Description of the task: Look through the material below and return every line that contains "decarboxylase".
________________________
85. anteisopentadecanoyl-CDPdiacylglycerol-serine O-phosphatidyltransferase
   L-Serine + CDP-1,2-dianteisopentadecanoylglycerol (12-methyl-tetradecanoyl, anteiso-C15) → proton + CMP + Phosphatidylserine (12-methyl-tetradecanoyl, anteiso-C15)  (cytosol)
   Genes: BT_2232

86. anteisopentadecanoyl-phosphatidylserine decarboxylase
   proton + Phosphatidylserine (12-methyl-tetradecanoyl, anteiso-C15) → CO2 + Phosphatidylethanolamine (12-methyl-tetradecanoyl, anteiso-C15)  (cytosol)
   Genes: BT_2231

87. fatty-acid--CoA ligase (ANTEISO15)
   Coenzyme A + ATP(4-) + Fatty acid (Anteiso-C15:0) ⇌ fa4coa,Anteiso-C15:0 CoA Anteisopentadecanoyl-CoA + AMP + Diphosphate  (cytosol)
   Genes: BT_0684 or BT_1226 or BT_2154 or BT_2782 or BT_3550

88. anteisopentadecanoyl-glycerol-3-phosphate O-acyltransferase
   proton + fa4coa,Anteiso-C15:0 CoA Anteisopentadecanoyl-CoA + Glycerol 3-phosphate → Coenzyme A + 1-anteisopentadecanoyl-sn-glycerol 3-phosphate (12-methyl-tetradecanoyl, anteiso-C15)  (cytosol)

89. anteisoheptadecanoyl-1-acylglycerol-3-phosphate O-acyltransferase
   fa12coa,Anteiso-C17:0 CoA Anteisoheptadecanoyl-CoA + 1-anteisoheptadecanoyl-sn-glycerol 3-phosphate (14-methyl-hexadecanoyl, anteiso-C17) → Coenzyme A + 1,2-dianteisoheptadecanoyl-sn-glycerol 3-phosphate (14-methyl-hexadecanoyl, anteiso-C17)  (cytosol)
   Genes: BT_0243 or BT_4462

90. anteisoheptadecanoyl-phosphatidate cytidylyltransferase
   proton + 1,2-dianteisoheptadecanoyl-sn-glycerol 3-phosphate (14-methyl-hexadecanoyl, anteiso-C17) + CTP → Diphosphate + CDP-1,2-dianteisoheptadecanoylglycerol (14-methyl-hexadecanoyl, anteiso-C17)  (cytosol)
   Genes: BT_4006 or BT_4463

91. anteisoheptadecanoyl-CDPdiacylglycerolsn-glycerol-3-phosphate 3-phosphatidyltransferase
   CDP-1,2-dianteisoheptadecanoylglycerol (14-methyl-hexadecanoyl, anteiso-C17) + Glycerol 3-phosphate → proton + CMP + Phosphatidylglycerophosphate (14-methyl-hexadecanoyl, anteiso-C17)  (cytosol)
   Genes: BT_1523 or BT_4464

92. anteisoheptadecanoyl-Phosphatidylglycerophosphate phosphohydrolase
   H2O + Phosphatidylglycerophosphate (14-methyl-hexadecanoyl, anteiso-C17) → hydrogenphosphate + Phosphatidylglycerol (14-methyl-hexadecanoyl, anteiso-C17)  (cytosol)
   Genes: BT_1525

93. anteisoheptadecanoyl-CDPdiacylglycerol-serine O-phosphatidyltransferase
   L-Serine + CDP-1,2-dianteisoheptadecanoylglycerol (14-methyl-hexadecanoyl, anteiso-C17) → proton + CMP + Phosphatidylserine (14-methyl-hexadecanoyl, anteiso-C17)  (cytosol)
   Genes: BT_2232

94. anteisoheptadecanoyl-phosphatidylserine decarboxylase
   proton + Phosphatidylserine (14-methyl-hexadecanoyl, anteiso-C17) → CO2 + Phosphatidylethanolamine (14-methyl-hexadecanoyl, anteiso-C17)  (cytosol)
   Genes: BT_2231

95. fatty-acid--CoA ligase (ANTEISO17)
   Coenzyme A + ATP(4-) + Fatty acid (Anteiso-C17:0) ⇌ fa12coa,Anteiso-C17:0 CoA Anteisoheptadecanoyl-CoA + AMP + Diphosphate  (cytosol)
   Genes: BT_0684 or BT_1226 or BT_2154 or BT_2782 or BT_3550

96. anteisoheptadecanoyl-glycerol-3-phosphate O-acyltransferase
   fa12coa,Anteiso-C17:0 CoA Anteisoheptadecanoyl-CoA + Glycerol 3-phosphate → Coenzyme A + 1-anteisoheptadecanoyl-sn-glycerol 3-phosphate (14-methyl-hexadecanoyl, anteiso-C17)  (cytosol)

97. CDP-diacylglycerol synthetase (n-C12:0), EC 2.7.7.41
   proton + 1,2-didodecanoyl-sn-glycerol 3-phosphate + CTP → Diphosphate + CDP-1,2-didodecanoylglycerol  (cytosol)
   Genes: BT_4006 or BT_4463

98. Phosphatidylglycerol synthase (n-C12:0), EC 2.7.8.5
   CDP-1,2-didodecanoylglycerol + Glycerol 3-phosphate → proton + CMP + Phosphatidylglycerophosphate (didodecanoyl, n-C12:0)  (cytosol)
   Genes: BT_1523 or BT_4464

99. phosphatidylglycerol phosphate phosphatase (n-C14:0), EC 3.1.3.27
   H2O + Phosphatidylglycerophosphate (didodecanoyl, n-C12:0) → hydrogenphosphate + Phosphatidylglycerol (didodecanoyl, n-C12:0)  (cytosol)
   Genes: BT_1525

100. Phosphatidylserine syntase (n-C12:0), EC 2.7.8.8
   L-Serine + CDP-1,2-didodecanoylglycerol → proton + CMP + phosphatidylserine (didodecanoyl, n-C12:0)  (cytosol)
   Genes: BT_2232

101. Phosphatidylserine decarboxylase (n-C12:0), EC 4.1.1.65
   proton + phosphatidylserine (didodecanoyl, n-C12:0) → CO2 + phosphatidylethanolamine (didodecanoyl, n-C12:0)  (cytosol)
   Genes: BT_2231

102. glycerol-3-phosphate acyltransferase (C14:0), EC 2.3.1.15
   Myristoyl-ACP (n-C14:0ACP) + Glycerol 3-phosphate → acyl carrier protein + 1-tetradecanoyl-sn-glycerol 3-phosphate  (cytosol)

103. 1-tetradecanoyl-sn-glycerol 3-phosphate O-acyltransferase (n-C14:0), EC 2.3.1.51
   Myristoyl-ACP (n-C14:0ACP) + 1-tetradecanoyl-sn-glycerol 3-phosphate → acyl carrier protein + 1,2-ditetradecanoyl-sn-glycerol 3-phosphate  (cytosol)
   Genes: BT_0243 or BT_4462

104. glycerol-3-phosphate acyltransferase (C16:0), EC 2.3.1.15
   Palmitoyl-ACP (n-C16:0ACP) + Glycerol 3-phosphate → acyl carrier protein + 1-hexadecanoyl-sn-glycerol 3-phosphate  (cytosol)

105. 1-hexadecanoyl-sn-glycerol 3-phosphate O-acyltransferase (n-C16:0), EC 2.3.1.51
   Palmitoyl-ACP (n-C16:0ACP) + 1-hexadecanoyl-sn-glycerol 3-phosphate → acyl carrier protein + 1,2-dihexadecanoyl-sn-glycerol 3-phosphate  (cytosol)
   Genes: BT_0243 or BT_4462

106. glycerol-3-phosphate acyltransferase (C18:0), EC 2.3.1.15
   Octadecanoyl-ACP (n-C18:0ACP) + Glycerol 3-phosphate → acyl carrier protein + 1-octadecanoyl-sn-glycerol 3-phosphate  (cytosol)

107. 1-octadecanoyl-sn-glycerol 3-phosphate O-acyltransferase (n-C18:0), EC 2.3.1.51
   1-octadecanoyl-sn-glycerol 3-phosphate + Octadecanoyl-ACP (n-C18:0ACP) → acyl carrier protein + 1,2-dioctadecanoyl-sn-glycerol 3-phosphate  (cytosol)
   Genes: BT_0243 or BT_4462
________________________
Response area:
86. anteisopentadecanoyl-phosphatidylserine decarboxylase
94. anteisoheptadecanoyl-phosphatidylserine decarboxylase
101. Phosphatidylserine decarboxylase (n-C12:0), EC 4.1.1.65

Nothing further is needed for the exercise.